(Beginning of DATA SUPPLIED)

De Novo Triacylglycerol Biosynthesis TG(i-24:0/i-13:0/i-14:0) (SMP0111809, PW112852)

Organism: Bos taurus
Category: Metabolic
Propagated by homology from PW043925

Description:
A triglyceride (TG, triacylglycerol, TAG, or triacylglyceride) is an ester derived from glycerol and three fatty acids. Triglycerides are the main constituents of body fat in humans and other animals, as well as vegetable fat. They are also present in the blood to enable the bidirectional transference of adipose fat and blood glucose from the liver, and are a major component of human skin oils (Wikipedia). De novo biosynthesis of triglycerides is also known as the phosphatidic acid pathway, and it is mainly associated with the liver and adipose tissue. All membrane-localized enzymes are coloured dark green in the image. First, dihydroxyacetone phosphate (or glycerone phosphate) from glycolysis is used by the cytosolic enzyme glycerol-3-phosphate dehydrogenase [NAD(+)] to synthesize sn-glycerol 3-phosphate. Second, the mitochondrial outer membrane enzyme glycerol-3-phosphate acyltransferase esterifies an acyl-group to the sn-1 position of sn-glycerol 3-phosphate to form 1-acyl-sn-glycerol 3-phosphate (lysophosphatidic acid or LPA). The next three steps are localized to the endoplasmic reticulum membrane. The enzyme 1-acyl-sn-glycerol-3-phosphate acyltransferase converts LPA into phosphatidic acid (1,2-diacyl-sn-glycerol 3-phosphate) by esterifying an acyl-group to the sn-2 position of the glycerol backbone. Next, magnesium-dependent phosphatidate phosphatase catalyzes the conversion of phosphatidic acid into diacylglycerol. Last, the enzyme diacylglycerol O-acyltransferase synthesizes triacylglycerol from diacylglycerol and a fatty acyl-CoA.

Reactions:
1. NADH + Dihydroxyacetone phosphate + Hydrogen Ion => NAD + Glycerol 3-phosphate; enzyme: Glycerol-3-phosphate dehydrogenase [NAD(+)], cytoplasmic (GPD1)
2. Isotetracosanoyl-CoA + Glycerol 3-phosphate => Coenzyme A + LPA(i-24:0/0:0); enzyme: Dihydroxyacetone phosphate acyltransferase (GNPAT)
3. Transport: LPA(i-24:0/0:0) [Mitochondrial Outer Membrane] => LPA(i-24:0/0:0) [Endoplasmic Reticulum Membrane]
4. LPA(i-24:0/0:0) + Isotridecanoyl-CoA => Coenzyme A + PA(i-24:0/i-13:0); enzyme: 1-acyl-sn-glycerol-3-phosphate acyltransferase alpha (AGPAT1)
5. Water + PA(i-24:0/i-13:0) => Phosphate + DG(i-24:0/i-13:0/0:0); enzyme: Lipin 1 (LPIN1)
6. Isotetradecanoyl-CoA + DG(i-24:0/i-13:0/0:0) => Coenzyme A + TG(i-24:0/i-13:0/i-14:0); enzyme: Diacylglycerol O-acyltransferase 1 (DGAT1)

Linked pathways:
Glycolysis via Dihydroxyacetone phosphate

Proteins:
Glycerol-3-phosphate dehydrogenase [NAD(+)], cytoplasmic (GPD1, Q5EA88); Dihydroxyacetone phosphate acyltransferase (GNPAT, A4IF87); Lipin 1 (LPIN1, E1BPE8); Diacylglycerol O-acyltransferase 1 (DGAT1, Q8MK44); 1-acyl-sn-glycerol-3-phosphate acyltransferase alpha (AGPAT1, Q95JH2)

Metabolites:
Coenzyme A; DG(i-24:0/i-13:0/0:0); Dihydroxyacetone phosphate; Glycerol 3-phosphate; Hydrogen Ion; Isotetracosanoyl-CoA; Isotetradecanoyl-CoA; Isotridecanoyl-CoA; LPA(i-24:0/0:0); NAD; NADH; PA(i-24:0/i-13:0); Phosphate; TG(i-24:0/i-13:0/i-14:0); Water

References:
PMID 8944226
Pantothenate and CoA biosynthesis in an organism or community that the file does not name
Subsystem of Brevinemataceae_MAG_01__testmultiplegenomes_RAST_fbamodel_SEED_model (TheMEMOLab/SalmonMicrobialGenomeAtlas_SMGA), a genome-scale metabolic model of an organism or community that the file does not name. It holds 4 reactions and 2 genes.
The model file names no subsystems; reactions are grouped by the subsystem or pathway that their identifiers have in BiGG, VMH, KEGG or MetaCyc.

reaction | equation | compartment | EC | gene rule | PMID
ATP:pantothenate 4'-phosphotransferase | ATP + PAN -> ADP + H+ + 4-phosphopantothenate | cytosol_0 | 2.7.1.33 | Brevinemataceae_MAG_01__testmultiplegenomes.RAST.CDS.672 | -
ATP:pantothenate 4'-phosphotransferase | ATP + Pantetheine -> ADP + H+ + Phosphopantetheine | cytosol_0 | 2.7.1.33, 2.7.1.34 | Brevinemataceae_MAG_01__testmultiplegenomes.RAST.CDS.672 | -
ATP:pantetheine-4'-phosphate adenylyltransferase | ATP + Phosphopantetheine -> PPi + Dephospho-CoA | cytosol_0 | 2.7.7.3 | Brevinemataceae_MAG_01__testmultiplegenomes.RAST.CDS.491 | -
CoA:apo-[acyl-carrier-protein] pantetheinephosphotransferase | apo-ACP + CoA -> Adenosine 3-5-bisphosphate + ACP | cytosol_0 | 2.7.8.-, 2.7.8.7 | unknown gene | -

(End of DATA SUPPLIED)

> **INSTRUCTIONS FOR THE TASK**: Once you have read the records above, output each of them verbatim.

> **TASK RESPONSE**:
De Novo Triacylglycerol Biosynthesis TG(i-24:0/i-13:0/i-14:0) (SMP0111809, PW112852)

Organism: Bos taurus
Category: Metabolic
Propagated by homology from PW043925

Description:
A triglyceride (TG, triacylglycerol, TAG, or triacylglyceride) is an ester derived from glycerol and three fatty acids. Triglycerides are the main constituents of body fat in humans and other animals, as well as vegetable fat. They are also present in the blood to enable the bidirectional transference of adipose fat and blood glucose from the liver, and are a major component of human skin oils (Wikipedia). De novo biosynthesis of triglycerides is also known as the phosphatidic acid pathway, and it is mainly associated with the liver and adipose tissue. All membrane-localized enzymes are coloured dark green in the image. First, dihydroxyacetone phosphate (or glycerone phosphate) from glycolysis is used by the cytosolic enzyme glycerol-3-phosphate dehydrogenase [NAD(+)] to synthesize sn-glycerol 3-phosphate. Second, the mitochondrial outer membrane enzyme glycerol-3-phosphate acyltransferase esterifies an acyl-group to the sn-1 position of sn-glycerol 3-phosphate to form 1-acyl-sn-glycerol 3-phosphate (lysophosphatidic acid or LPA). The next three steps are localized to the endoplasmic reticulum membrane. The enzyme 1-acyl-sn-glycerol-3-phosphate acyltransferase converts LPA into phosphatidic acid (1,2-diacyl-sn-glycerol 3-phosphate) by esterifying an acyl-group to the sn-2 position of the glycerol backbone. Next, magnesium-dependent phosphatidate phosphatase catalyzes the conversion of phosphatidic acid into diacylglycerol. Last, the enzyme diacylglycerol O-acyltransferase synthesizes triacylglycerol from diacylglycerol and a fatty acyl-CoA.

Reactions:
1. NADH + Dihydroxyacetone phosphate + Hydrogen Ion => NAD + Glycerol 3-phosphate; enzyme: Glycerol-3-phosphate dehydrogenase [NAD(+)], cytoplasmic (GPD1)
2. Isotetracosanoyl-CoA + Glycerol 3-phosphate => Coenzyme A + LPA(i-24:0/0:0); enzyme: Dihydroxyacetone phosphate acyltransferase (GNPAT)
3. Transport: LPA(i-24:0/0:0) [Mitochondrial Outer Membrane] => LPA(i-24:0/0:0) [Endoplasmic Reticulum Membrane]
4. LPA(i-24:0/0:0) + Isotridecanoyl-CoA => Coenzyme A + PA(i-24:0/i-13:0); enzyme: 1-acyl-sn-glycerol-3-phosphate acyltransferase alpha (AGPAT1)
5. Water + PA(i-24:0/i-13:0) => Phosphate + DG(i-24:0/i-13:0/0:0); enzyme: Lipin 1 (LPIN1)
6. Isotetradecanoyl-CoA + DG(i-24:0/i-13:0/0:0) => Coenzyme A + TG(i-24:0/i-13:0/i-14:0); enzyme: Diacylglycerol O-acyltransferase 1 (DGAT1)

Linked pathways:
Glycolysis via Dihydroxyacetone phosphate

Proteins:
Glycerol-3-phosphate dehydrogenase [NAD(+)], cytoplasmic (GPD1, Q5EA88); Dihydroxyacetone phosphate acyltransferase (GNPAT, A4IF87); Lipin 1 (LPIN1, E1BPE8); Diacylglycerol O-acyltransferase 1 (DGAT1, Q8MK44); 1-acyl-sn-glycerol-3-phosphate acyltransferase alpha (AGPAT1, Q95JH2)

Metabolites:
Coenzyme A; DG(i-24:0/i-13:0/0:0); Dihydroxyacetone phosphate; Glycerol 3-phosphate; Hydrogen Ion; Isotetracosanoyl-CoA; Isotetradecanoyl-CoA; Isotridecanoyl-CoA; LPA(i-24:0/0:0); NAD; NADH; PA(i-24:0/i-13:0); Phosphate; TG(i-24:0/i-13:0/i-14:0); Water

References:
PMID 8944226
Pantothenate and CoA biosynthesis in an organism or community that the file does not name
Subsystem of Brevinemataceae_MAG_01__testmultiplegenomes_RAST_fbamodel_SEED_model (TheMEMOLab/SalmonMicrobialGenomeAtlas_SMGA), a genome-scale metabolic model of an organism or community that the file does not name. It holds 4 reactions and 2 genes.
The model file names no subsystems; reactions are grouped by the subsystem or pathway that their identifiers have in BiGG, VMH, KEGG or MetaCyc.

reaction | equation | compartment | EC | gene rule | PMID
ATP:pantothenate 4'-phosphotransferase | ATP + PAN -> ADP + H+ + 4-phosphopantothenate | cytosol_0 | 2.7.1.33 | Brevinemataceae_MAG_01__testmultiplegenomes.RAST.CDS.672 | -
ATP:pantothenate 4'-phosphotransferase | ATP + Pantetheine -> ADP + H+ + Phosphopantetheine | cytosol_0 | 2.7.1.33, 2.7.1.34 | Brevinemataceae_MAG_01__testmultiplegenomes.RAST.CDS.672 | -
ATP:pantetheine-4'-phosphate adenylyltransferase | ATP + Phosphopantetheine -> PPi + Dephospho-CoA | cytosol_0 | 2.7.7.3 | Brevinemataceae_MAG_01__testmultiplegenomes.RAST.CDS.491 | -
CoA:apo-[acyl-carrier-protein] pantetheinephosphotransferase | apo-ACP + CoA -> Adenosine 3-5-bisphosphate + ACP | cytosol_0 | 2.7.8.-, 2.7.8.7 | unknown gene | -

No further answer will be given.